YOUR ASSIGNMENT:
Reproduce only the top of the records, down to and including the line containing "- ARSB protein".

Records drawn from a dataset:
Chondroitin Sulfates
Homo sapiens, Comparative Toxicogenomics Database, MeSH D002809

Chondroitin Sulfates analog binds to protein:
- FGF10, FGF2, HBEGF, MDK, PTN (PMID 12221095)

Chondroitin Sulfates analog results in increased cleavage of protein:
- C3, C5 (PMID 18434646)

Chondroitin Sulfates analog results in increased activity of protein:
- F12, KLKB1 (PMID 18434646)

Chondroitin Sulfates binds to protein:
- CCL2 (PMID 16385517)

Chondroitin Sulfates results in increased expression of protein:
- TNFRSF11B (PMID 17996099)

Chondroitin Sulfates results in decreased expression of mRNA:
- TNFSF11 (PMID 17996099)

Interactions in context:
- ARSB protein results in decreased abundance of Chondroitin Sulfates (PMID 29794138)
- [Chondroitin Sulfates binds to Dermatan Sulfate] which binds to BDNF protein (PMID 15385557)
- [Hyaluronic Acid co-treated with Chondroitin Sulfates] inhibits the reaction [[Ascorbic Acid co-treated with ferrous sulfate] results in increased activity of CASP3 protein] (PMID 17879260)
- [Hyaluronic Acid co-treated with Chondroitin Sulfates] inhibits the reaction [[Ascorbic Acid co-treated with ferrous sulfate] results in increased expression of CASP3 mRNA] (PMID 17879260)
- [Hyaluronic Acid co-treated with Chondroitin Sulfates] inhibits the reaction [[Ascorbic Acid co-treated with ferrous sulfate] results in increased activity of CASP7 protein] (PMID 17879260)
- [Hyaluronic Acid co-treated with Chondroitin Sulfates] inhibits the reaction [[Ascorbic Acid co-treated with ferrous sulfate] results in increased expression of CASP7 mRNA] (PMID 17879260)
- Chondroitin Sulfates inhibits the reaction [CTSB protein results in increased degradation of CXCL10 protein] (PMID 25833952)
- Chondroitin Sulfates inhibits the reaction [CTSB protein results in increased degradation of CXCL11 protein] (PMID 25833952)
- Chondroitin Sulfates inhibits the reaction [CTSB protein results in increased degradation of CXCL9 protein] (PMID 25833952)
- Chondroitin Sulfates promotes the reaction [CTSB protein results in increased cleavage of benzyloxycarbonyl-phenylalanylarginine-4-methylcoumaryl-7-amide] (PMID 25833952)
- Chondroitin Sulfates inhibits the reaction [CTSK protein results in increased degradation of CXCL10 protein] (PMID 25833952)
- Chondroitin Sulfates promotes the reaction [CTSK protein results in increased cleavage of benzyloxycarbonyl-phenylalanylarginine-4-methylcoumaryl-7-amide] (PMID 25833952)
- Chondroitin Sulfates promotes the reaction [CTSK protein results in increased cleavage of CXCL1 protein] (PMID 25833952)
- Chondroitin Sulfates promotes the reaction [CTSK protein results in increased cleavage of CXCL2 protein] (PMID 25833952)
- Chondroitin Sulfates promotes the reaction [CTSK protein results in increased cleavage of CXCL3 protein] (PMID 25833952)
- Chondroitin Sulfates inhibits the reaction [CTSL protein results in increased degradation of CXCL10 protein] (PMID 25833952)
- Chondroitin Sulfates inhibits the reaction [CTSL protein results in increased degradation of CXCL11 protein] (PMID 25833952)
- Chondroitin Sulfates promotes the reaction [CTSL protein results in increased cleavage of benzyloxycarbonyl-phenylalanylarginine-4-methylcoumaryl-7-amide] (PMID 25833952)
- Chondroitin Sulfates promotes the reaction [CTSL protein results in increased cleavage of CXCL1 protein] (PMID 25833952)
- Chondroitin Sulfates promotes the reaction [CTSL protein results in increased cleavage of CXCL2 protein] (PMID 25833952)
- Chondroitin Sulfates inhibits the reaction [CTSS protein results in increased degradation of CXCL10 protein] (PMID 25833952)
- Chondroitin Sulfates promotes the reaction [CTSS protein results in increased cleavage of benzyloxycarbonyl-phenylalanylarginine-4-methylcoumaryl-7-amide] (PMID 25833952)
- Chondroitin Sulfates promotes the reaction [CTSS protein results in increased cleavage of CXCL1 protein] (PMID 25833952)
- Chondroitin Sulfates promotes the reaction [CTSS protein results in increased cleavage of CXCL2 protein] (PMID 25833952)
- [Chondroitin Sulfates binds to Dermatan Sulfate] which binds to FGF10 protein (PMID 15385557)
- [Chondroitin Sulfates binds to Dermatan Sulfate] which binds to FGF2 protein (PMID 15385557)
- [Chondroitin Sulfates binds to Dermatan Sulfate] which binds to GDNF protein (PMID 15385557)
- [Chondroitin Sulfates binds to Dermatan Sulfate] which binds to HBEGF protein (PMID 15385557)
- [Glucosamine co-treated with Chondroitin Sulfates co-treated with IL1B protein] results in decreased expression of NOS2 protein (PMID 17605605)
- [Glucosamine co-treated with Chondroitin Sulfates co-treated with IL1B protein] results in decreased expression of PTGES protein (PMID 17605605)
- [Glucosamine co-treated with Chondroitin Sulfates co-treated with IL1B protein] results in decreased expression of PTGS2 protein (PMID 17605605)
- [Glucosamine co-treated with Chondroitin Sulfates co-treated with IL1B protein] results in increased expression of TIMP3 mRNA (PMID 17605605)
- [Glucosamine co-treated with Chondroitin Sulfates] inhibits the reaction [IL1B protein results in increased secretion of Dinoprostone] (PMID 17605605)
- [Glucosamine co-treated with Chondroitin Sulfates] inhibits the reaction [IL1B protein results in increased secretion of Nitrites] (PMID 17605605)
- TNFAIP6 protein promotes the reaction [ITIH1 protein binds to Chondroitin Sulfates] (PMID 25561734)
- [Chondroitin Sulfates binds to Dermatan Sulfate] which binds to MDK protein (PMID 15385557)
- [Glucosamine co-treated with Chondroitin Sulfates] results in decreased expression of MMP3 mRNA (PMID 20110869)
- [Glucosamine co-treated with Chondroitin Sulfates] results in decreased secretion of MMP3 protein (PMID 20110869)
- [Hyaluronic Acid co-treated with Chondroitin Sulfates] inhibits the reaction [[Ascorbic Acid co-treated with ferrous sulfate] results in increased activity of NFKB1 protein] (PMID 17879260)
- [Hyaluronic Acid co-treated with Chondroitin Sulfates] inhibits the reaction [[Ascorbic Acid co-treated with ferrous sulfate] results in decreased expression of NFKBIA protein] (PMID 17879260)
- Chondroitin Sulfates promotes the reaction [PDGFB protein results in increased phosphorylation of and results in increased activity of PDGFRB protein] (PMID 16945567)
- Genistein inhibits the reaction [Chondroitin Sulfates promotes the reaction [PDGFB protein results in increased phosphorylation of and results in increased activity of PDGFRB protein]] (PMID 16945567)
- [Chondroitin Sulfates binds to Dermatan Sulfate] which binds to PTN protein (PMID 15385557)
- PTPN11 protein binds to Chondroitin Sulfates (PMID 29794138)
- [Hyaluronic Acid co-treated with Chondroitin Sulfates] inhibits the reaction [[Ascorbic Acid co-treated with ferrous sulfate] results in increased activity of RELA protein] (PMID 17879260)
- [Glucosamine co-treated with Chondroitin Sulfates] results in decreased expression of TNF (PMID 20110869)
- [Chondroitin Sulfates co-treated with Cholecalciferol] results in increased expression of TNFRSF11B mRNA (PMID 17996099)
- [Chondroitin Sulfates co-treated with Cholecalciferol] results in increased expression of TNFRSF11B protein (PMID 17996099)
- [Chondroitin Sulfates co-treated with Glucosamine co-treated with Cholecalciferol] results in increased expression of TNFRSF11B mRNA (PMID 17996099)
- [Chondroitin Sulfates co-treated with Glucosamine co-treated with Cholecalciferol] results in increased expression of TNFRSF11B protein (PMID 17996099)
- [Chondroitin Sulfates co-treated with Glucosamine] results in increased expression of TNFRSF11B mRNA (PMID 17996099)
- [Chondroitin Sulfates co-treated with Glucosamine] results in increased expression of TNFRSF11B protein (PMID 17996099)
- [Chondroitin Sulfates co-treated with Glucosamine] inhibits the reaction [Cholecalciferol results in increased expression of TNFSF11 mRNA] (PMID 17996099)
- Chondroitin Sulfates inhibits the reaction [Cholecalciferol results in increased expression of TNFSF11 mRNA] (PMID 17996099)
- Chondroitin Sulfates inhibits the reaction [Glucosamine results in increased expression of TNFSF11 mRNA] (PMID 17996099)
- [Chondroitin Sulfates binds to Dermatan Sulfate] which binds to VEGFA protein (PMID 15385557)

Effects on cell and tissue processes:
- [Hyaluronic Acid co-treated with Chondroitin Sulfates] inhibits the reaction [[Ascorbic Acid co-treated with ferrous sulfate] results in decreased cell growth], in Skin, Cell Line (PMID 17879260)
- [Hyaluronic Acid co-treated with Chondroitin Sulfates] inhibits the reaction [[Ascorbic Acid co-treated with ferrous sulfate] results in decreased glutathione biosynthetic process], in Skin, Cell Line (PMID 17879260)
- [Hyaluronic Acid co-treated with Chondroitin Sulfates] inhibits the reaction [[Ascorbic Acid co-treated with ferrous sulfate] results in increased lipid catabolic process], in Skin, Cell Line (PMID 17879260)
- [Hyaluronic Acid co-treated with Chondroitin Sulfates] inhibits the reaction [[Ascorbic Acid co-treated with ferrous sulfate] results in increased positive regulation of NF-kappaB transcription factor activity], in Skin, Cell Line (PMID 17879260)
- [Hyaluronic Acid co-treated with Chondroitin Sulfates] inhibits the reaction [[Ascorbic Acid co-treated with ferrous sulfate] results in decreased superoxide dismutase activity], in Skin, Cell Line (PMID 17879260)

RESPONSE BOX:
Chondroitin Sulfates
Homo sapiens, Comparative Toxicogenomics Database, MeSH D002809

Chondroitin Sulfates analog binds to protein:
- FGF10, FGF2, HBEGF, MDK, PTN (PMID 12221095)

Chondroitin Sulfates analog results in increased cleavage of protein:
- C3, C5 (PMID 18434646)

Chondroitin Sulfates analog results in increased activity of protein:
- F12, KLKB1 (PMID 18434646)

Chondroitin Sulfates binds to protein:
- CCL2 (PMID 16385517)

Chondroitin Sulfates results in increased expression of protein:
- TNFRSF11B (PMID 17996099)

Chondroitin Sulfates results in decreased expression of mRNA:
- TNFSF11 (PMID 17996099)

Interactions in context:
- ARSB protein results in decreased abundance of Chondroitin Sulfates (PMID 29794138)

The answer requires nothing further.